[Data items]
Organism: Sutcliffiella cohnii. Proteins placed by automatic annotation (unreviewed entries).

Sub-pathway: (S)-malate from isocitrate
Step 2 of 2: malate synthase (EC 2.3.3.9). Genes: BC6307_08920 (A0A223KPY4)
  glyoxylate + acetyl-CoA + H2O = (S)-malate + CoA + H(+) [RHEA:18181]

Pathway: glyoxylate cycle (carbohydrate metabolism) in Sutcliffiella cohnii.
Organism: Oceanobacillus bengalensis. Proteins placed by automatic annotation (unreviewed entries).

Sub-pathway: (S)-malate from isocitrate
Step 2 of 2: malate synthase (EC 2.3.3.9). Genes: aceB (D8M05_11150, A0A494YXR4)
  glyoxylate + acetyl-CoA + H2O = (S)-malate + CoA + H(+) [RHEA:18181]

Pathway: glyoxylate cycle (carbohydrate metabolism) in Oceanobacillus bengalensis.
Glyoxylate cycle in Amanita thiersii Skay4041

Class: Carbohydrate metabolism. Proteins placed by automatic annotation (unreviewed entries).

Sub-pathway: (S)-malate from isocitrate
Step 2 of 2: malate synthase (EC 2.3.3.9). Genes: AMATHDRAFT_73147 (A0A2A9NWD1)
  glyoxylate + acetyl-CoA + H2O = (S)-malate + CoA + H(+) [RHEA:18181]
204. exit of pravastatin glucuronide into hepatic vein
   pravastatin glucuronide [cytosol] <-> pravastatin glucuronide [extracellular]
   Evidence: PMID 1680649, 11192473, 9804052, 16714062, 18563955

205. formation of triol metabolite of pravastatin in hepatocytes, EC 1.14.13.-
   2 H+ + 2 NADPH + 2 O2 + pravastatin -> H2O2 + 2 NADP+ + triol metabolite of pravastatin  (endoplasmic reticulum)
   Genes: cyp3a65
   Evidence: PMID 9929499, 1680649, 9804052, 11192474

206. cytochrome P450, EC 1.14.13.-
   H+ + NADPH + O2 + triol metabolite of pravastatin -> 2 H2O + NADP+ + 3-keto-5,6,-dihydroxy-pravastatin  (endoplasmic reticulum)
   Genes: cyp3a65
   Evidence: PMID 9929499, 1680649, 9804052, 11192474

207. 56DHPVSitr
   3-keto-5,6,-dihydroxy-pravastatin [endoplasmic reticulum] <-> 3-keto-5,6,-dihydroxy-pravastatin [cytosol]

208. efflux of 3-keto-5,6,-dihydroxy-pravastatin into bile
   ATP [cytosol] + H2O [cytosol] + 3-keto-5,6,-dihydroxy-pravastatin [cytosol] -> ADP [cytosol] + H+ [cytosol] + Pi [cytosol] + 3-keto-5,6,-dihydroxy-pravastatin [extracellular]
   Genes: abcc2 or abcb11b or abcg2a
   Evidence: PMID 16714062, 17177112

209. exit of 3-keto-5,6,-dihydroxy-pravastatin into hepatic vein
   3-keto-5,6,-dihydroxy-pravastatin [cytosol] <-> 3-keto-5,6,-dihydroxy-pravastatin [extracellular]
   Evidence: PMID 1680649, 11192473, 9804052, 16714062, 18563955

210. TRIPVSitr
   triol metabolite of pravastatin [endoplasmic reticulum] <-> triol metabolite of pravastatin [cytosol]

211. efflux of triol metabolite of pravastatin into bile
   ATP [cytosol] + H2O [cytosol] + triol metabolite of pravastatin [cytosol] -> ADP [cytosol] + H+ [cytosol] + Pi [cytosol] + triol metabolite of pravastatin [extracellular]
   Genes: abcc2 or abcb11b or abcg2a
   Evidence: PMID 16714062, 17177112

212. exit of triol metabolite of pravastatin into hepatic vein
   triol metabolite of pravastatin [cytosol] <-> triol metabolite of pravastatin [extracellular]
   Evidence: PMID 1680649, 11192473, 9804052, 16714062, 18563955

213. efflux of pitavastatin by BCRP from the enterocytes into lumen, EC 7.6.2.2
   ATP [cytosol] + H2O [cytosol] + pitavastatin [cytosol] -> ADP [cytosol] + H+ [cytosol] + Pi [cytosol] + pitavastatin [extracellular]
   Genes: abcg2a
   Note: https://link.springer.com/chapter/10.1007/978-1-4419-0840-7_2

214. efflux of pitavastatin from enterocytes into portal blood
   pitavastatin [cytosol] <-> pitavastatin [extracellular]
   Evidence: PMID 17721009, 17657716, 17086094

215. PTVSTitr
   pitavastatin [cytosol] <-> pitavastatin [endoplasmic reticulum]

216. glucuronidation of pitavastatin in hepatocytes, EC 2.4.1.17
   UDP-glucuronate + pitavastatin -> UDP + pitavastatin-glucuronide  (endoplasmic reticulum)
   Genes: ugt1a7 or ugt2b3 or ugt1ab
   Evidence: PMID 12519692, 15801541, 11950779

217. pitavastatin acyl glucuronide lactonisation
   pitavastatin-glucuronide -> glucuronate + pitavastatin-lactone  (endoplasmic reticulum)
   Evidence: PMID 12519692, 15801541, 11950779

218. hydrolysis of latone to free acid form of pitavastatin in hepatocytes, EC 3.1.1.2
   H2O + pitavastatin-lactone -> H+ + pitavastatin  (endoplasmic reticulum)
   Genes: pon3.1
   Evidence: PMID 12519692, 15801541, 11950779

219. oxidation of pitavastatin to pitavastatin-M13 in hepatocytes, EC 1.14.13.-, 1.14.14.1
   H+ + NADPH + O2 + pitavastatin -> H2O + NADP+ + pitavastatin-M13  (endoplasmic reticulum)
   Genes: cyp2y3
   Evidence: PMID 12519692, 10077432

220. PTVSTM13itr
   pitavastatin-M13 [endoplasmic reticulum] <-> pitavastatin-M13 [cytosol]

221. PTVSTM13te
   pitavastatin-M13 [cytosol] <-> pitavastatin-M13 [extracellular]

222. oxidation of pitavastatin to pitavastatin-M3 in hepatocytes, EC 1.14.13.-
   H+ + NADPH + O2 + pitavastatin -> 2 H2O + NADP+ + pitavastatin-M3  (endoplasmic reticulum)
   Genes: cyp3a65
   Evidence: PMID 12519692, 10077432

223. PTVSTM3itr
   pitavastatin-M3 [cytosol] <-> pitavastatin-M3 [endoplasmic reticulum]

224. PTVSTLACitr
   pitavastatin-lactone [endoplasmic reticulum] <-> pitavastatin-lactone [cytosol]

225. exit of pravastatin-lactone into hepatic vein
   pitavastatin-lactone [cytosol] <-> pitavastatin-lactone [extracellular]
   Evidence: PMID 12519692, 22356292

[Problem to solve] Output each entry precisely as given.

[Result of this task]
Organism: Sutcliffiella cohnii. Proteins placed by automatic annotation (unreviewed entries).

Sub-pathway: (S)-malate from isocitrate
Step 2 of 2: malate synthase (EC 2.3.3.9). Genes: BC6307_08920 (A0A223KPY4)
  glyoxylate + acetyl-CoA + H2O = (S)-malate + CoA + H(+) [RHEA:18181]

Pathway: glyoxylate cycle (carbohydrate metabolism) in Sutcliffiella cohnii.
Organism: Oceanobacillus bengalensis. Proteins placed by automatic annotation (unreviewed entries).

Sub-pathway: (S)-malate from isocitrate
Step 2 of 2: malate synthase (EC 2.3.3.9). Genes: aceB (D8M05_11150, A0A494YXR4)
  glyoxylate + acetyl-CoA + H2O = (S)-malate + CoA + H(+) [RHEA:18181]

Pathway: glyoxylate cycle (carbohydrate metabolism) in Oceanobacillus bengalensis.
Glyoxylate cycle in Amanita thiersii Skay4041

Class: Carbohydrate metabolism. Proteins placed by automatic annotation (unreviewed entries).

Sub-pathway: (S)-malate from isocitrate
Step 2 of 2: malate synthase (EC 2.3.3.9). Genes: AMATHDRAFT_73147 (A0A2A9NWD1)
  glyoxylate + acetyl-CoA + H2O = (S)-malate + CoA + H(+) [RHEA:18181]
204. exit of pravastatin glucuronide into hepatic vein
   pravastatin glucuronide [cytosol] <-> pravastatin glucuronide [extracellular]
   Evidence: PMID 1680649, 11192473, 9804052, 16714062, 18563955

205. formation of triol metabolite of pravastatin in hepatocytes, EC 1.14.13.-
   2 H+ + 2 NADPH + 2 O2 + pravastatin -> H2O2 + 2 NADP+ + triol metabolite of pravastatin  (endoplasmic reticulum)
   Genes: cyp3a65
   Evidence: PMID 9929499, 1680649, 9804052, 11192474

206. cytochrome P450, EC 1.14.13.-
   H+ + NADPH + O2 + triol metabolite of pravastatin -> 2 H2O + NADP+ + 3-keto-5,6,-dihydroxy-pravastatin  (endoplasmic reticulum)
   Genes: cyp3a65
   Evidence: PMID 9929499, 1680649, 9804052, 11192474

207. 56DHPVSitr
   3-keto-5,6,-dihydroxy-pravastatin [endoplasmic reticulum] <-> 3-keto-5,6,-dihydroxy-pravastatin [cytosol]

208. efflux of 3-keto-5,6,-dihydroxy-pravastatin into bile
   ATP [cytosol] + H2O [cytosol] + 3-keto-5,6,-dihydroxy-pravastatin [cytosol] -> ADP [cytosol] + H+ [cytosol] + Pi [cytosol] + 3-keto-5,6,-dihydroxy-pravastatin [extracellular]
   Genes: abcc2 or abcb11b or abcg2a
   Evidence: PMID 16714062, 17177112

209. exit of 3-keto-5,6,-dihydroxy-pravastatin into hepatic vein
   3-keto-5,6,-dihydroxy-pravastatin [cytosol] <-> 3-keto-5,6,-dihydroxy-pravastatin [extracellular]
   Evidence: PMID 1680649, 11192473, 9804052, 16714062, 18563955

210. TRIPVSitr
   triol metabolite of pravastatin [endoplasmic reticulum] <-> triol metabolite of pravastatin [cytosol]

211. efflux of triol metabolite of pravastatin into bile
   ATP [cytosol] + H2O [cytosol] + triol metabolite of pravastatin [cytosol] -> ADP [cytosol] + H+ [cytosol] + Pi [cytosol] + triol metabolite of pravastatin [extracellular]
   Genes: abcc2 or abcb11b or abcg2a
   Evidence: PMID 16714062, 17177112

212. exit of triol metabolite of pravastatin into hepatic vein
   triol metabolite of pravastatin [cytosol] <-> triol metabolite of pravastatin [extracellular]
   Evidence: PMID 1680649, 11192473, 9804052, 16714062, 18563955

213. efflux of pitavastatin by BCRP from the enterocytes into lumen, EC 7.6.2.2
   ATP [cytosol] + H2O [cytosol] + pitavastatin [cytosol] -> ADP [cytosol] + H+ [cytosol] + Pi [cytosol] + pitavastatin [extracellular]
   Genes: abcg2a
   Note: https://link.springer.com/chapter/10.1007/978-1-4419-0840-7_2

214. efflux of pitavastatin from enterocytes into portal blood
   pitavastatin [cytosol] <-> pitavastatin [extracellular]
   Evidence: PMID 17721009, 17657716, 17086094

215. PTVSTitr
   pitavastatin [cytosol] <-> pitavastatin [endoplasmic reticulum]

216. glucuronidation of pitavastatin in hepatocytes, EC 2.4.1.17
   UDP-glucuronate + pitavastatin -> UDP + pitavastatin-glucuronide  (endoplasmic reticulum)
   Genes: ugt1a7 or ugt2b3 or ugt1ab
   Evidence: PMID 12519692, 15801541, 11950779

217. pitavastatin acyl glucuronide lactonisation
   pitavastatin-glucuronide -> glucuronate + pitavastatin-lactone  (endoplasmic reticulum)
   Evidence: PMID 12519692, 15801541, 11950779

218. hydrolysis of latone to free acid form of pitavastatin in hepatocytes, EC 3.1.1.2
   H2O + pitavastatin-lactone -> H+ + pitavastatin  (endoplasmic reticulum)
   Genes: pon3.1
   Evidence: PMID 12519692, 15801541, 11950779

219. oxidation of pitavastatin to pitavastatin-M13 in hepatocytes, EC 1.14.13.-, 1.14.14.1
   H+ + NADPH + O2 + pitavastatin -> H2O + NADP+ + pitavastatin-M13  (endoplasmic reticulum)
   Genes: cyp2y3
   Evidence: PMID 12519692, 10077432

220. PTVSTM13itr
   pitavastatin-M13 [endoplasmic reticulum] <-> pitavastatin-M13 [cytosol]

221. PTVSTM13te
   pitavastatin-M13 [cytosol] <-> pitavastatin-M13 [extracellular]

222. oxidation of pitavastatin to pitavastatin-M3 in hepatocytes, EC 1.14.13.-
   H+ + NADPH + O2 + pitavastatin -> 2 H2O + NADP+ + pitavastatin-M3  (endoplasmic reticulum)
   Genes: cyp3a65
   Evidence: PMID 12519692, 10077432

223. PTVSTM3itr
   pitavastatin-M3 [cytosol] <-> pitavastatin-M3 [endoplasmic reticulum]

224. PTVSTLACitr
   pitavastatin-lactone [endoplasmic reticulum] <-> pitavastatin-lactone [cytosol]

225. exit of pravastatin-lactone into hepatic vein
   pitavastatin-lactone [cytosol] <-> pitavastatin-lactone [extracellular]
   Evidence: PMID 12519692, 22356292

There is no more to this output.